The soft underbelly of master trusts

soft underbelly

The soft underbelly

 

Many master trusts are absolutely rotten – they are not fit for purpose. Lots of advisers are using them as a back door way of bringing in commission, dressed up as high governance charges.

The words of Barnett Waddingham’s Mark Futcher, as reported in Corporate Adviser.

“What oft was thought but ne’er so well expressed”? Mark’s strong words open up a new dimension in the scrutiny of small mastertrusts that’s part of the consultation on the Pension Bill 2016.

There is no way of knowing what and how the manager of a master trust is taking from the trusts, until audited accounts of the trust are put in the public domain. Many of the trusts we look at are so young that they have yet to file accounts and many of the accounts I have looked at are so abbreviated as to give no indication as to how governance is being financed.

In short, we can neither confirm or deny Mark’s assumption, though the burden of proof now rests with his consultancy to confirm or the master trusts to disprove.


So let’s look at the statement in more detail.

“Lots of advisers are using them”, this cannot be denied. From the major actuarial firms , Mercer, Willis Towers Watson, Aon through employee benefits firms such as Capita and Xafinity to the smaller consultancies and corporate IFAs such Goddard Petty, Wren Sterling, Corpad , Creative Benefits and Lighthouse.

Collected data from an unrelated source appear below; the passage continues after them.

uracil hydro-lyase (adding D-ribose 5-phosphate;pseudouridine-5'-phosphate-forming) | H2O + pseudouridine 5'-phosphate(2-) <-> uracil + D-ribose 5-phosphate | intracellular | 3.2.-.-, 4.2.1.70 | SSON_2221 | -
5,6-Dihydrouracil:NAD+ oxidoreductase | H(+) + NADH(2-) + uracil <-> 5,6-dihydrouracil + NAD(+) | intracellular | 1.3.1.1 | MetaCyc_GJJF_2199_MONOMER | -
Uridine triphosphate pyrophosphohydrolase | H(+) + diphosphate(3-) + UMP(2-) <-> UTP (3-) + H2O | intracellular | 3.1.3.31, 3.1.4.1, 3.6.1.19, 3.6.1.23, 3.6.1.8, 3.6.1.9 | SSON_2938 or SSON_3108 | -
ATP:UDP phosphotransferase | H(+) + UDP + ATP <-> UTP (3-) + ADP | intracellular | 2.7.4.6 | SSON_2600 or MetaCyc_GJJF_2595_MONOMER | -
CTP diphosphohydrolase (diphosphate-forming) | H2O + CTP(3-) <-> H(+) + diphosphate(3-) + CMP | intracellular | 3.6.1.-, 3.6.1.19, 3.6.1.8 | SSON_2938 or MetaCyc_GJJF_1393_MONOMER | -
(S)-dihydroorotate:fumarate oxidoreductase | orotate + succinate(2-) <-> (S)-dihydroorotate + fumarate(2-) | intracellular | 1.3.98.1 | SSON_0949 or MetaCyc_GJJF_946_MONOMER | -
(S)-dihydroorotate:quinone oxidoreductase | orotate + a quinol <-> a quinone + (S)-dihydroorotate | intracellular | 1.3.5.2 | SSON_0949 | -
5,10-Methylenetetrahydrofolate:dUMP C-methyltransferase | (6R)-5,10-methylenetetrahydrofolate + dUMP <-> dTMP + dihydrofolate(2-) | intracellular | 2.1.1.45 | SSON_2984 or MetaCyc_GJJF_2979_MONOMER | -
ATP:dTMP phosphotransferase | dTDP + ADP <-> dTMP + ATP | intracellular | 2.7.4.12, 2.7.4.9 | SSON_1118 or MetaCyc_GJJF_1115_MONOMER | -
Thymidylate 5'-phosphohydrolase | H2O + dTMP <-> thymidine + phosphate | intracellular | 3.1.3.35, 3.1.3.5 | SSON_0469 or SSON_2348 or SSON_2892 or SSON_4524 or SSON_P147 | -
ATP:thymidine 5'-phosphotransferase | H(+) + dTMP + ADP <-> ATP + thymidine | intracellular | 2.7.1.21 | SSON_1941 or MetaCyc_GJJF_1937_MONOMER | -
UDP-glucose glucophosphohydrolase | H2O + UDP-D-glucose(2-) <-> 2 H(+) + UMP(2-) + alpha-D-glucose 1-phosphate(2-) | intracellular | 3.6.1.45, 3.6.1.8, 3.6.1.9 | SSON_2938 | -
ATP:pseudouridine 5'-phosphotransferase | H(+) + pseudouridine 5'-phosphate(2-) + ADP <-> ATP + pseudouridine | intracellular | 2.7.1.83 | SSON_2216 or SSON_2222 | -
2',3'-Cyclic UMP 3'-nucleotidohydrolase | H2O + 2',3'-cyclic UMP <-> H(+) + 3'-UMP | intracellular | 3.1.4.16 | SSON_4398 | -
2',3'-Cyclic CMP 3'-nucleotidohydrolase | H2O + 2',3'-cyclic CMP <-> H(+) + 3'-CMP | intracellular | 3.1.4.16 | SSON_4398 | -
(Z)-3-ureidoacrylate-peracid amidohydrolase | H2O + (Z)-3-ureidoacrylate peracid <-> H(+) + (Z)-3-aminoperacrylic acid + carbamate | intracellular | 3.5.1.-, 3.5.1.110 | SSON_1030 | -
Ureidoacrylate amidohydrolase | H2O + (Z)-3-ureidoacrylate <-> H(+) + (Z)-3-aminoacrylate + carbamate | intracellular | 3.5.1.110 | SSON_1030 | -
ATP:CDP phosphotransferase | H(+) + CDP + ATP <-> CTP(3-) + ADP | intracellular | 2.7.4.3, 2.7.4.6 | SSON_2600 or MetaCyc_GJJF_2595_MONOMER | -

“A backdoor way of bringing in commission”. In the context let’s assume commission means  a payment made  based on the value of sales achieved”. However we define “value” commission is almost always based on funds under management since this is the source of almost all revenues to a master trust.

“Dressed up as high governance charges”. The accusation is clear. What members aren’t getting is good governance, instead they are paying someone for the value of sales achieved”. Since commission is outlawed from qualifying workplace pensions, then David’s accusation is that some advisers are cheating and getting paid commissions from our funds, not – as pretended – for overseeing the fund – but for bringing in funds to the master trust.

“High governance charges” assumes that we have a value for money benchmark for governance. We don’t – what is good value for the services of a trustee? What is reasonable pay for an auditor? How much is the Master Trust Assurance Framework worth to a scheme and what should a scheme pay to get value for money?

The Chair’s statements of master trusts need to contain a statement on value for money. I will be interested to read them, especially as they touch upon the cost of governance, but since the governance issue may be with the “guvnors” (the trustees). I hold no great hope that a statement to the effect that the trustees believe the scheme is giving members value for money, has any validity. For it to have validity there must be a benchmark of what is good value and we do not have those measures (yet).


Can this be proven?

I cannot see, at the highest level, how you can reward the senior management of a master trust (big or small) on any metrics other than the increased or maintained value of the master trust. That is the way business works. If there is no value , there is no money to pay people (unless you are Dominic Chapple or his like).

But David’s issue is not with people being rewarded, but with people being rewarded on an “ad valorem” basis for sales rather than governance. And the problem is that it is virtually impossible to establish the dividing line unless we have a clear benchmark on what value for money looks like.

Even were we to see the accounts of the master trusts and establish who was getting paid what, we would still be none the wiser about whether the payment was made for increasing value to the master trust’s owner (let’s call it shareholder value), or to its members (let’s call that governance).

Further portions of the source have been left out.